Data records
- - - -
Sphingomonas_sp_MAG_01_testmultiplegenomes (TheMEMOLab/SalmonMicrobialGenomeAtlas_SMGA): Fatty acid oxidation
Organism: an organism or community that the file does not name
14 reactions and 12 genes.

1. acetyl-CoA C-acyltransferase (butanoyl-CoA) (r) (ACACT2r), EC 2.3.1.16, 2.3.1.9
   Acetyl-CoA + Butanoyl-CoA ⇌ 3-Oxohexanoyl-CoA + CoA  (cytosol)
   Genes: (Sphingomonas_sp._MAG_01__testmultiplegenomes.RAST.CDS.2408 or Sphingomonas_sp._MAG_01__testmultiplegenomes.RAST.CDS.3789) or (Sphingomonas_sp._MAG_01__testmultiplegenomes.RAST.CDS.2408 or Sphingomonas_sp._MAG_01__testmultiplegenomes.RAST.CDS.2812 or Sphingomonas_sp._MAG_01__testmultiplegenomes.RAST.CDS.3789 or Sphingomonas_sp._MAG_01__testmultiplegenomes.RAST.CDS.396) or Sphingomonas_sp._MAG_01__testmultiplegenomes.RAST.CDS.1483

2. acetyl-CoA C-acyltransferase (hexanoyl-CoA) (r) (ACACT3r), EC 2.3.1.9
   Acetyl-CoA + Hexanoyl-CoA (n-C6:0CoA) ⇌ 3-Oxooctanoyl-CoA + CoA  (cytosol)
   Genes: (Sphingomonas_sp._MAG_01__testmultiplegenomes.RAST.CDS.3789 or Sphingomonas_sp._MAG_01__testmultiplegenomes.RAST.CDS.2408) or Sphingomonas_sp._MAG_01__testmultiplegenomes.RAST.CDS.1483

3. acetyl-CoA C-acyltransferase (octanoyl-CoA) (r) (ACACT4r), EC 2.3.1.16, 2.3.1.9
   Acetyl-CoA + Octanoyl-CoA (n-C8:0CoA) ⇌ 3-Oxodecanoyl-CoA + CoA  (cytosol)
   Genes: (Sphingomonas_sp._MAG_01__testmultiplegenomes.RAST.CDS.3789 or Sphingomonas_sp._MAG_01__testmultiplegenomes.RAST.CDS.2408) or (Sphingomonas_sp._MAG_01__testmultiplegenomes.RAST.CDS.3789 or Sphingomonas_sp._MAG_01__testmultiplegenomes.RAST.CDS.2408) or Sphingomonas_sp._MAG_01__testmultiplegenomes.RAST.CDS.1483

4. acetyl-CoA C-acyltransferase (decanoyl-CoA) (r) (ACACT5r), EC 2.3.1.9
   Acetyl-CoA + Decanoyl-CoA (n-C10:0CoA) ⇌ 3-Oxododecanoyl-CoA + CoA  (cytosol)
   Genes: (Sphingomonas_sp._MAG_01__testmultiplegenomes.RAST.CDS.2408 or Sphingomonas_sp._MAG_01__testmultiplegenomes.RAST.CDS.3789) or (Sphingomonas_sp._MAG_01__testmultiplegenomes.RAST.CDS.3789 or Sphingomonas_sp._MAG_01__testmultiplegenomes.RAST.CDS.2408) or Sphingomonas_sp._MAG_01__testmultiplegenomes.RAST.CDS.1483

5. acetyl-CoA C-acyltransferase (dodecanoyl-CoA) (r) (ACACT6r), EC 2.3.1.16, 2.3.1.9
   Acetyl-CoA + Dodecanoyl-CoA (n-C12:0CoA) ⇌ 3-Oxotetradecanoyl-CoA + CoA  (cytosol)
   Genes: (Sphingomonas_sp._MAG_01__testmultiplegenomes.RAST.CDS.2408 or Sphingomonas_sp._MAG_01__testmultiplegenomes.RAST.CDS.3789) or (Sphingomonas_sp._MAG_01__testmultiplegenomes.RAST.CDS.3789 or Sphingomonas_sp._MAG_01__testmultiplegenomes.RAST.CDS.2408) or Sphingomonas_sp._MAG_01__testmultiplegenomes.RAST.CDS.1483

6. acetyl-CoA C-acyltransferase (tetradecanoyl-CoA) (r) (ACACT7r), EC 2.3.1.155, 2.3.1.16, 2.3.1.9
   Acetyl-CoA + Tetradecanoyl-CoA (n-C14:0CoA) ⇌ 3-oxopalmitoyl-CoA(4-) + CoA  (cytosol)
   Genes: (Sphingomonas_sp._MAG_01__testmultiplegenomes.RAST.CDS.2408 or Sphingomonas_sp._MAG_01__testmultiplegenomes.RAST.CDS.3789) or Sphingomonas_sp._MAG_01__testmultiplegenomes.RAST.CDS.1483

7. Acetyl Coenzyme A Carboxylase (ACCOAC), EC 6.4.1.2
   Acetyl-CoA + ATP + Bicarbonate → ADP + H+ + Malonyl-CoA + phosphate  (cytosol)
   Genes: Sphingomonas_sp._MAG_01__testmultiplegenomes.RAST.CDS.2387 or Sphingomonas_sp._MAG_01__testmultiplegenomes.RAST.CDS.1188

8. Malonyl Coenzyme A-Acp Transacylase (MCOATA), EC 2.3.1.-, 2.3.1.0, 2.3.1.39
   acyl carrier protein + Malonyl-CoA ⇌ CoA + Malonyl-[acyl-carrier protein]  (cytosol)
   Genes: (Sphingomonas_sp._MAG_01__testmultiplegenomes.RAST.CDS.3977 or Sphingomonas_sp._MAG_01__testmultiplegenomes.RAST.CDS.1399) or (Sphingomonas_sp._MAG_01__testmultiplegenomes.RAST.CDS.1396 or Sphingomonas_sp._MAG_01__testmultiplegenomes.RAST.CDS.2100)

9. Acetyl Coenzyme A Acp Transacylase (ACOATA), EC 2.3.1.-, 2.3.1.179, 2.3.1.180
   acyl carrier protein + Acetyl-CoA ⇌ Acetyl-ACP + CoA  (cytosol)
   Genes: Sphingomonas_sp._MAG_01__testmultiplegenomes.RAST.CDS.3977 or Sphingomonas_sp._MAG_01__testmultiplegenomes.RAST.CDS.1399

10. fatty-acid-CoA thioesterase (dodecanoate) (FACOAE120), EC 3.1.2.2
   Dodecanoyl-CoA (n-C12:0CoA) + H2O → CoA + laurate + H+  (cytosol)
   Genes: Sphingomonas_sp._MAG_01__testmultiplegenomes.RAST.CDS.2160

11. fatty-acid-CoA thioesterase (tetradecenoate) (FACOAE141)
   H2O + Tetradecenoyl-CoA (n-C14:1CoA) → CoA + H+ + tetradecenoate (n-C14:1)  (cytosol)
   Genes: Sphingomonas_sp._MAG_01__testmultiplegenomes.RAST.CDS.2160

12. fatty-acid-CoA thioesterase (hexadecanoate) (FACOAE160), EC 3.1.2.2, 3.1.2.22
   H2O + Palmitoyl-CoA (n-C16:0CoA) → CoA + H+ + Hexadecanoate (n-C16:0)  (cytosol)
   Genes: Sphingomonas_sp._MAG_01__testmultiplegenomes.RAST.CDS.2160

13. fatty-acid-CoA thioesterase (octadecanoate) (FACOAE180), EC 3.1.2.2
   H2O + Stearoyl-CoA (n-C18:0CoA) → CoA + H+ + octadecanoate (n-C18:0)  (cytosol)
   Genes: Sphingomonas_sp._MAG_01__testmultiplegenomes.RAST.CDS.2160

14. fatty-acid-CoA thioesterase (tetradecanoate) (HMR_0197)
   H2O + Tetradecanoyl-CoA (n-C14:0CoA) → CoA + H+ + tetradecanoate (n-C14:0)  (cytosol)
   Genes: Sphingomonas_sp._MAG_01__testmultiplegenomes.RAST.CDS.2160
- - - -
Work item =>
Look through the entries and return every line where "carrier" appears.

Result of this exercise =>
   acyl carrier protein + Malonyl-CoA ⇌ CoA + Malonyl-[acyl-carrier protein]  (cytosol)
   acyl carrier protein + Acetyl-CoA ⇌ Acetyl-ACP + CoA  (cytosol)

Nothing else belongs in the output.